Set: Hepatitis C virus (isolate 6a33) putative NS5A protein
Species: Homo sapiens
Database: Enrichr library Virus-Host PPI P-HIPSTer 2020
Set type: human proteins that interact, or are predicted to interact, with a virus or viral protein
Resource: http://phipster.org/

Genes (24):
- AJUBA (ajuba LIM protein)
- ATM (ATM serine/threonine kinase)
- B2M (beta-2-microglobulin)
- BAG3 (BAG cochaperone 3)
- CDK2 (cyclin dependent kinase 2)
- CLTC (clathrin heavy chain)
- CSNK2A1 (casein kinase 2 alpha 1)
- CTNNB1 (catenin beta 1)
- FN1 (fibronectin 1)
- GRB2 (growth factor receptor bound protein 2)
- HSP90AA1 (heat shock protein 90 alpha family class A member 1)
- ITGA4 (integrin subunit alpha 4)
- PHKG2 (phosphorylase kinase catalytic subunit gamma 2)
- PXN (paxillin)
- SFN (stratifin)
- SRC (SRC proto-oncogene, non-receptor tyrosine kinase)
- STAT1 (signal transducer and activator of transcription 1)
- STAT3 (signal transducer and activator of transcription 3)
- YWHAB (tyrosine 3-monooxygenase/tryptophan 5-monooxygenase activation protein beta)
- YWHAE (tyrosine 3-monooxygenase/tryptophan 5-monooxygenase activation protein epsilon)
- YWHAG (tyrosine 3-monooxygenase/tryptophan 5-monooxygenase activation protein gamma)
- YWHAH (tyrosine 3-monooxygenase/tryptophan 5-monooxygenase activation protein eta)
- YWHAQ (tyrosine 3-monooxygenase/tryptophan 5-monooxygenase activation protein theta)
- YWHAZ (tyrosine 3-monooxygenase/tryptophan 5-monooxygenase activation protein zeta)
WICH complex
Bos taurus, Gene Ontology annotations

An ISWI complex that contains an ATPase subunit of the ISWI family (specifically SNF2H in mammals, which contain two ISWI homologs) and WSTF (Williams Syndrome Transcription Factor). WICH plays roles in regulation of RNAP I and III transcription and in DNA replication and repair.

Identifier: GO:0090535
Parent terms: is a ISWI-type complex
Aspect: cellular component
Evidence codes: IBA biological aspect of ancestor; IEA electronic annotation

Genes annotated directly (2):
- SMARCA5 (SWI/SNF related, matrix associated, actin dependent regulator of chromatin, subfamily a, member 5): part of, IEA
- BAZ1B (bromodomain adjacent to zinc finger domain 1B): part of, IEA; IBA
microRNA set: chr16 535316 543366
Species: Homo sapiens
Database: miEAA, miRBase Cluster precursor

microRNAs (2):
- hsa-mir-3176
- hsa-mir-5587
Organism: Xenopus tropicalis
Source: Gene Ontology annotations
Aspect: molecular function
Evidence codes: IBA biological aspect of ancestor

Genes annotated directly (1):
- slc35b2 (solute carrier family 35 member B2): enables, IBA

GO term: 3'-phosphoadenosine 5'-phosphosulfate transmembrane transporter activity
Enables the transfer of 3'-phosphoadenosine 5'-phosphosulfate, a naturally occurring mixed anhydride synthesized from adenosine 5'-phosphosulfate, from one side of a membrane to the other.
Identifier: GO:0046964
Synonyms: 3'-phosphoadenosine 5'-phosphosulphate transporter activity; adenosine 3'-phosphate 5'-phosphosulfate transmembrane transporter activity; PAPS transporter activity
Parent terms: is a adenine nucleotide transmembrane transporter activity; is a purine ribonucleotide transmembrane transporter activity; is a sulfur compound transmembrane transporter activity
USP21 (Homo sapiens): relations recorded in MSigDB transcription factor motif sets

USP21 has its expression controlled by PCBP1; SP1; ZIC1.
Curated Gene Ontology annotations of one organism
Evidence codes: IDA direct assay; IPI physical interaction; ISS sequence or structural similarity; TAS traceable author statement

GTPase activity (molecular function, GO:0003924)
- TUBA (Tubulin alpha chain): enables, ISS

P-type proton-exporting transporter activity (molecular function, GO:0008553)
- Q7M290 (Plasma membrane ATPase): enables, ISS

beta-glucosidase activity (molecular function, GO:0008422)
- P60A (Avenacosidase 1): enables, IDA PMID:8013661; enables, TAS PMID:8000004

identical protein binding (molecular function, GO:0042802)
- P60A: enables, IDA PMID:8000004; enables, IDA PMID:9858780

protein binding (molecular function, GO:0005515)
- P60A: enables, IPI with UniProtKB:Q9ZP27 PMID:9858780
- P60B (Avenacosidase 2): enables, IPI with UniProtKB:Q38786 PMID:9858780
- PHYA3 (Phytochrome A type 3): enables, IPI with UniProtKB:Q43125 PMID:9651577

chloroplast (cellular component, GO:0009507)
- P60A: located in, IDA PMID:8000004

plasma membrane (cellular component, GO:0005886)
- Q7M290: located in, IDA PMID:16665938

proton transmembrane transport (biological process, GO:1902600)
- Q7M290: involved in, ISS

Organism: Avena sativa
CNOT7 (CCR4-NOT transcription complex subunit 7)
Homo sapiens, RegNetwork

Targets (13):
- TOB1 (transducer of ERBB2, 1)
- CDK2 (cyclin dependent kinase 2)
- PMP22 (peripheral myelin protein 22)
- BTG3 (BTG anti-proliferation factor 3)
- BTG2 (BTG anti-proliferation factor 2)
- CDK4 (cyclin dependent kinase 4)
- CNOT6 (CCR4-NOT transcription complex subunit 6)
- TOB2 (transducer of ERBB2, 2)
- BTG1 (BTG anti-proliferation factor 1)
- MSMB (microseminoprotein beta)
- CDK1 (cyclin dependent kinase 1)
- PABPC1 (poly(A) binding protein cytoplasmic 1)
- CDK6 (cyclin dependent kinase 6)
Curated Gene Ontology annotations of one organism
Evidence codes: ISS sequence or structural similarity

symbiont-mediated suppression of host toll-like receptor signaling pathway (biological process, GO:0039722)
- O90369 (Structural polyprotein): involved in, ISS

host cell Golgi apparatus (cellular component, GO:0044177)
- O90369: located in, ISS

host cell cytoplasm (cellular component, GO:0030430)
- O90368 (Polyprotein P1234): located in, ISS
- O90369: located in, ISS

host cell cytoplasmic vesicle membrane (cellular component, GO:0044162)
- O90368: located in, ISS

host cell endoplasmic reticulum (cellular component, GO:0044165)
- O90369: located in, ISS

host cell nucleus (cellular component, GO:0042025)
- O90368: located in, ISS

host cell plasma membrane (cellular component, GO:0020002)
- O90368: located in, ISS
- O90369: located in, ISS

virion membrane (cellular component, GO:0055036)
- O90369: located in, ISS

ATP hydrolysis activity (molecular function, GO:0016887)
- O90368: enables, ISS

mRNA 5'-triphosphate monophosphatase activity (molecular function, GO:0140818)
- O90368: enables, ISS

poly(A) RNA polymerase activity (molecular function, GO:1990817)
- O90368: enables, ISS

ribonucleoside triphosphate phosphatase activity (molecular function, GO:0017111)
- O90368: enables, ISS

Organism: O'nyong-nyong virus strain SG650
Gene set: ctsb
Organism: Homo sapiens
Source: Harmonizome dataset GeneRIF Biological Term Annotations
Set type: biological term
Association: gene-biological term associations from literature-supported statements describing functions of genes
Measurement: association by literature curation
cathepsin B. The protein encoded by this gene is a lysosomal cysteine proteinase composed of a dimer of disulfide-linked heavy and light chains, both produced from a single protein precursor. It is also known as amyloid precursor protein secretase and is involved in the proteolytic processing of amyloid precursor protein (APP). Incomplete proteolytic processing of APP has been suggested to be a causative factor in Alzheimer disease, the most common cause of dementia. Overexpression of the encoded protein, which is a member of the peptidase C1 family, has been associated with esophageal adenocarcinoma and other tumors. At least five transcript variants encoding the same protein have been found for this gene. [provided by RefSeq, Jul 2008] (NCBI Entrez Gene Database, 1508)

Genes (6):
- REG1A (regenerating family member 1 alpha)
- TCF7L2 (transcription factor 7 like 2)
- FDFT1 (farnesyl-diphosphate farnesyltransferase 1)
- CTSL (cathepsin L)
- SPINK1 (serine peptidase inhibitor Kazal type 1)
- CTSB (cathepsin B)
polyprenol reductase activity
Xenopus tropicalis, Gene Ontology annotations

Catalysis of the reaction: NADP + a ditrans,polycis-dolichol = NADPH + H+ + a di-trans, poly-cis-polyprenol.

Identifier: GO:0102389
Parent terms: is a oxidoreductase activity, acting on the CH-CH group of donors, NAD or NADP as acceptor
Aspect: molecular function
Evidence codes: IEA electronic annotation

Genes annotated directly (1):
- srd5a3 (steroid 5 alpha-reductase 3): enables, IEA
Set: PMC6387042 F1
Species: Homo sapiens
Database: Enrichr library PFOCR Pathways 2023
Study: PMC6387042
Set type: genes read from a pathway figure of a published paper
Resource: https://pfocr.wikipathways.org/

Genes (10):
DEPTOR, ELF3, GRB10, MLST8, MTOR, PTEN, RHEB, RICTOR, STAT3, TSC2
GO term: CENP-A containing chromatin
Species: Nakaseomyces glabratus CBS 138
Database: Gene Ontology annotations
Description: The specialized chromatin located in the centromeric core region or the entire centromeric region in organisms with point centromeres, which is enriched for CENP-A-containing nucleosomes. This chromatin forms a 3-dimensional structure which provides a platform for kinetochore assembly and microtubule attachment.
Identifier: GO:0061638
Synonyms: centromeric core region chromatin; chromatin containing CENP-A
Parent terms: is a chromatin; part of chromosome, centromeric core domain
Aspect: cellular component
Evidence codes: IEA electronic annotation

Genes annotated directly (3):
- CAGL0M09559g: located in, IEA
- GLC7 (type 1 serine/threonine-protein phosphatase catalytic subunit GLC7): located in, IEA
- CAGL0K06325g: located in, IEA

***

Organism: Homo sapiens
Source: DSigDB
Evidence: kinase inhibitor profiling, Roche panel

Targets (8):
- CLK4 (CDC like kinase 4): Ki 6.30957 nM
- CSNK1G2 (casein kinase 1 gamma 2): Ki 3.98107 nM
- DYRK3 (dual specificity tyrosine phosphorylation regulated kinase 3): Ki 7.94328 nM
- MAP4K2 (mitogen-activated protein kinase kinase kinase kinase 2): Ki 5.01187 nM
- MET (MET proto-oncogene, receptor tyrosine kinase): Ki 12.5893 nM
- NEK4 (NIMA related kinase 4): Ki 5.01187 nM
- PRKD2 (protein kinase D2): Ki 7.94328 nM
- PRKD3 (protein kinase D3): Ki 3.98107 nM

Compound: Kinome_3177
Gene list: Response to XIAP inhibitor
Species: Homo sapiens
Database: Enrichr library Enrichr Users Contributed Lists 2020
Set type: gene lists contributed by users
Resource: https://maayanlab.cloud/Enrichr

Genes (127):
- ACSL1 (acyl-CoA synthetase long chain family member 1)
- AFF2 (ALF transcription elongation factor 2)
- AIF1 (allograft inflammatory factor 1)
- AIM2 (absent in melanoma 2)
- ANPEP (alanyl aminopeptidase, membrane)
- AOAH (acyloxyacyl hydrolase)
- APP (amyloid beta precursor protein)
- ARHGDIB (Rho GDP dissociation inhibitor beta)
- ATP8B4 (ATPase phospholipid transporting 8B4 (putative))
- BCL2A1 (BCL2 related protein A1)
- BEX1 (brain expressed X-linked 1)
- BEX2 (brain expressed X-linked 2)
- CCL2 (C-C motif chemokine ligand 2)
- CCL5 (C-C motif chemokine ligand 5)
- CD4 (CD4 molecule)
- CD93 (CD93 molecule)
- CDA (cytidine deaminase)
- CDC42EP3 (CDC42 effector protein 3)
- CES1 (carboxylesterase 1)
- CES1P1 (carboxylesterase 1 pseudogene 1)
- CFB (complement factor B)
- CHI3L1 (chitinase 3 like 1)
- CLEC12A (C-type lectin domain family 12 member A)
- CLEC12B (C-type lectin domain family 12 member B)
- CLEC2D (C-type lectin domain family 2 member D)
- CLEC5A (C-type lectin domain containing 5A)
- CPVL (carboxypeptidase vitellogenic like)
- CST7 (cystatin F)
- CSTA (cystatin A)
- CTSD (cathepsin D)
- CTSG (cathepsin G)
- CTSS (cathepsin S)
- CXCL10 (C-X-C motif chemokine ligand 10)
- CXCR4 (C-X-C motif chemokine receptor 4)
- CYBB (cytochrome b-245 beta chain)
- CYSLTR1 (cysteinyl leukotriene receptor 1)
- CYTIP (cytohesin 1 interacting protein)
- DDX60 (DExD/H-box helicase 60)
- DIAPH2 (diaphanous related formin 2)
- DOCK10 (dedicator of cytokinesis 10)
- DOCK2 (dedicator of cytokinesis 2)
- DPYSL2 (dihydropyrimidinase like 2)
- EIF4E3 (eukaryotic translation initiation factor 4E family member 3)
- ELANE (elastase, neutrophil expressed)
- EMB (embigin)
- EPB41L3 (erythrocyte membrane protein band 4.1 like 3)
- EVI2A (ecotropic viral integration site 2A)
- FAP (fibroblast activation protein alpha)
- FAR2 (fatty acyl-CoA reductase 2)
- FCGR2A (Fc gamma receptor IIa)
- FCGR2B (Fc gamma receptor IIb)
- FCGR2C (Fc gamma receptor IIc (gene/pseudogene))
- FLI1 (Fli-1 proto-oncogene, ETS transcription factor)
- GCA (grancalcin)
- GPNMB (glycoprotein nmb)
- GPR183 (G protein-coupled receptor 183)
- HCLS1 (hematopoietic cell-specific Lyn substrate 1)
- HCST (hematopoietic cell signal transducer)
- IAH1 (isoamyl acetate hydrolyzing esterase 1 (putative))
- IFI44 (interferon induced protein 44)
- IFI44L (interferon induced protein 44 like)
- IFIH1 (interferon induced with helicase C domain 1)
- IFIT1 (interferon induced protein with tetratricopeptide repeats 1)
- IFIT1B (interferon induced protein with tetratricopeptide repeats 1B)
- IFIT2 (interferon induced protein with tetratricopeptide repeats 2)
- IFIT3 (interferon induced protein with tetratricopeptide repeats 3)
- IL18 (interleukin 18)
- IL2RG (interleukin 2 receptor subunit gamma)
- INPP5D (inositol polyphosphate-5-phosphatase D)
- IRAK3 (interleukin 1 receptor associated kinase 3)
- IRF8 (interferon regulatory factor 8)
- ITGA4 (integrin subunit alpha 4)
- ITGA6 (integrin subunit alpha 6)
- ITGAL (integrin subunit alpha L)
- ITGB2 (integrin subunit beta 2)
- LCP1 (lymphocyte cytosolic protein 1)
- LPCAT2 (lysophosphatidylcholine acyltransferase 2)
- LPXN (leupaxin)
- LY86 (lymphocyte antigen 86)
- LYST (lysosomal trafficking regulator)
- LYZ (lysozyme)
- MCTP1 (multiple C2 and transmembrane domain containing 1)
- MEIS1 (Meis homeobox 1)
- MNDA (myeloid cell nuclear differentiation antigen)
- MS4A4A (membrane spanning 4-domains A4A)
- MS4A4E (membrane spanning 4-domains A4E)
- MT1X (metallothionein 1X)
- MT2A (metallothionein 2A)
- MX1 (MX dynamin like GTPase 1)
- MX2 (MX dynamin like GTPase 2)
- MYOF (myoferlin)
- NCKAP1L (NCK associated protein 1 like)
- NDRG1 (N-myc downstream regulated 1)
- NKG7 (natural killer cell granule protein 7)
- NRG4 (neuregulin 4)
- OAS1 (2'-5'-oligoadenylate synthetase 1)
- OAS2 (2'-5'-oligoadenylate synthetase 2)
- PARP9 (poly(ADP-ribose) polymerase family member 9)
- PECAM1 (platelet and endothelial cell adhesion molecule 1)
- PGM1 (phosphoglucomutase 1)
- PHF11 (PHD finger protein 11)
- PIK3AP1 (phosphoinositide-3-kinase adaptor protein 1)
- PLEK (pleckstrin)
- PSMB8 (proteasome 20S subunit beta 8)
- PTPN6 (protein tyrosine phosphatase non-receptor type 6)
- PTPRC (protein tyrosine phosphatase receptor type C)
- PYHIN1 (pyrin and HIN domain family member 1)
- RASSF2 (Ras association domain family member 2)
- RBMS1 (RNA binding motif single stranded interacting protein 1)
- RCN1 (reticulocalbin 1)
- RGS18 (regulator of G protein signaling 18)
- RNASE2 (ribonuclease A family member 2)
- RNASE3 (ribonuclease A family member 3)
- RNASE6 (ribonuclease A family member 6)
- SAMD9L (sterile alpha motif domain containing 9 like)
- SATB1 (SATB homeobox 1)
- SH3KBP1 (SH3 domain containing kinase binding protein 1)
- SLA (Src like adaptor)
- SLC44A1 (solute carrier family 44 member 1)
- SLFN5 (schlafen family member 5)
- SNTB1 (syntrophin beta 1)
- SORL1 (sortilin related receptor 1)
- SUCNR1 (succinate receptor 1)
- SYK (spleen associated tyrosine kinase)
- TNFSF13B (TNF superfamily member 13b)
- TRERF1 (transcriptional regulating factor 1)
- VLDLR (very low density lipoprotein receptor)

***

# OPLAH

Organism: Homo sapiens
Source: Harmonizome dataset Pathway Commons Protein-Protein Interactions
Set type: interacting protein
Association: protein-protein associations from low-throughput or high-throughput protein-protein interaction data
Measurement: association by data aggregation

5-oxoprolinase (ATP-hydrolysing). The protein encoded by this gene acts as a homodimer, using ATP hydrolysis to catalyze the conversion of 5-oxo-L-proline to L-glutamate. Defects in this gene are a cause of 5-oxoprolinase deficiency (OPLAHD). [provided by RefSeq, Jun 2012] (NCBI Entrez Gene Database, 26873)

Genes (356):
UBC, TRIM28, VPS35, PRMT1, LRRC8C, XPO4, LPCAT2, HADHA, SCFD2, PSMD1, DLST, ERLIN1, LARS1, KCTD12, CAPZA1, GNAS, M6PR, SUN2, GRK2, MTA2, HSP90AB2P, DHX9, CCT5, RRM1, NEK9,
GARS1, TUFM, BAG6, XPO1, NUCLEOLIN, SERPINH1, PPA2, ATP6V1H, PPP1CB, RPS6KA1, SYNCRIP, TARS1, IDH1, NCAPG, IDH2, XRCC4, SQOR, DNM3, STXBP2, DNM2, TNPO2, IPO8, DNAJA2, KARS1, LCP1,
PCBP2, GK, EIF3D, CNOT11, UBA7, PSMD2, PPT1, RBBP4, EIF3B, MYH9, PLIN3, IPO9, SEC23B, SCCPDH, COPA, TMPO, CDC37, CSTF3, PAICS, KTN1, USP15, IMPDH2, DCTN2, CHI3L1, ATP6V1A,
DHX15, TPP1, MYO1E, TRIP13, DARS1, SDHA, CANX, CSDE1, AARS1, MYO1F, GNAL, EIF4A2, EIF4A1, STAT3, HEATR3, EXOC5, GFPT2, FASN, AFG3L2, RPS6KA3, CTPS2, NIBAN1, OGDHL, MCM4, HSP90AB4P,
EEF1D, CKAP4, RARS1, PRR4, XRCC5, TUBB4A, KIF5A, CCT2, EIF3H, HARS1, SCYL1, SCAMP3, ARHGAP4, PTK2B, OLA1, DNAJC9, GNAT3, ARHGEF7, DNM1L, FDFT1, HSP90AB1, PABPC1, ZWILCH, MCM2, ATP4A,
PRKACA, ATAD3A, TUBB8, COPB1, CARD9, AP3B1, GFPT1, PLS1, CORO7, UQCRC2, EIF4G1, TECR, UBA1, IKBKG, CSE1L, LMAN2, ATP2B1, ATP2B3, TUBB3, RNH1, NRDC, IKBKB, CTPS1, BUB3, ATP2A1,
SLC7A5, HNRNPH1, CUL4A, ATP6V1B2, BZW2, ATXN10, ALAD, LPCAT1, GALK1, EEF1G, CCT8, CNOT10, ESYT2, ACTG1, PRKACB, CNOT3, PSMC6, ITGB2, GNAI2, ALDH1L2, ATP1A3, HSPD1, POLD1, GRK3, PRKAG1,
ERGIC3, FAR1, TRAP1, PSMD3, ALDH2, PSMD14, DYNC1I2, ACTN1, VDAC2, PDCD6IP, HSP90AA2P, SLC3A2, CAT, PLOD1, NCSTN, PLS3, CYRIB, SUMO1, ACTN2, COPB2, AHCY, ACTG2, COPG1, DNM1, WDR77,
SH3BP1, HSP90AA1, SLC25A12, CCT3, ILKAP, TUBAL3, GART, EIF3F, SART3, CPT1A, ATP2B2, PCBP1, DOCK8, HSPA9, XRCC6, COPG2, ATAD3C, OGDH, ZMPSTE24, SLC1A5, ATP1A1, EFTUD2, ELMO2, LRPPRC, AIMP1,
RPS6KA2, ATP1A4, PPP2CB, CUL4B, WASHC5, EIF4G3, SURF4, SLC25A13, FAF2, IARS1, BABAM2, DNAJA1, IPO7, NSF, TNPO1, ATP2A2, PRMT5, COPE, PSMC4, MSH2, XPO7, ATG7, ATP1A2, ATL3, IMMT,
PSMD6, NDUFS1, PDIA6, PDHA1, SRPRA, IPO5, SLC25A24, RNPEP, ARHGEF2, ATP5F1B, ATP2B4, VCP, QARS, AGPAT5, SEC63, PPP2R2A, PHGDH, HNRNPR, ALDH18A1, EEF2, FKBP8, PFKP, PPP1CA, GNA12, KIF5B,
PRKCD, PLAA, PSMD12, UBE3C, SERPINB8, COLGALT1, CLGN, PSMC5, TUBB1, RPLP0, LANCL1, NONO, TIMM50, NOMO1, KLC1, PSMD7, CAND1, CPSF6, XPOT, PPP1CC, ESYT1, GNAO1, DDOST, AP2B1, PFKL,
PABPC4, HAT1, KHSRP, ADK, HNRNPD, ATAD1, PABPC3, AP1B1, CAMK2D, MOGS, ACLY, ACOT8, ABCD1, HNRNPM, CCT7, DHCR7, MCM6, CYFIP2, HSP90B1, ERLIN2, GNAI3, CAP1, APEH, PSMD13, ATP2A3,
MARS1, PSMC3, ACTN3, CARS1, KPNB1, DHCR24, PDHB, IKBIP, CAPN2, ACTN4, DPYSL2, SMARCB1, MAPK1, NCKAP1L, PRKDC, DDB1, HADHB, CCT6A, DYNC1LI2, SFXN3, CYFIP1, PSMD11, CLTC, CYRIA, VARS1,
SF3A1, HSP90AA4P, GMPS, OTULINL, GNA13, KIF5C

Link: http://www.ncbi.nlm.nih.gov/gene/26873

***

- [EXERCISE GOAL]
The answer must consist of every line from the entries above that contains the string "regulated".

- [RESULT OF THIS TASK]
- DYRK3 (dual specificity tyrosine phosphorylation regulated kinase 3): Ki 7.94328 nM
- NDRG1 (N-myc downstream regulated 1)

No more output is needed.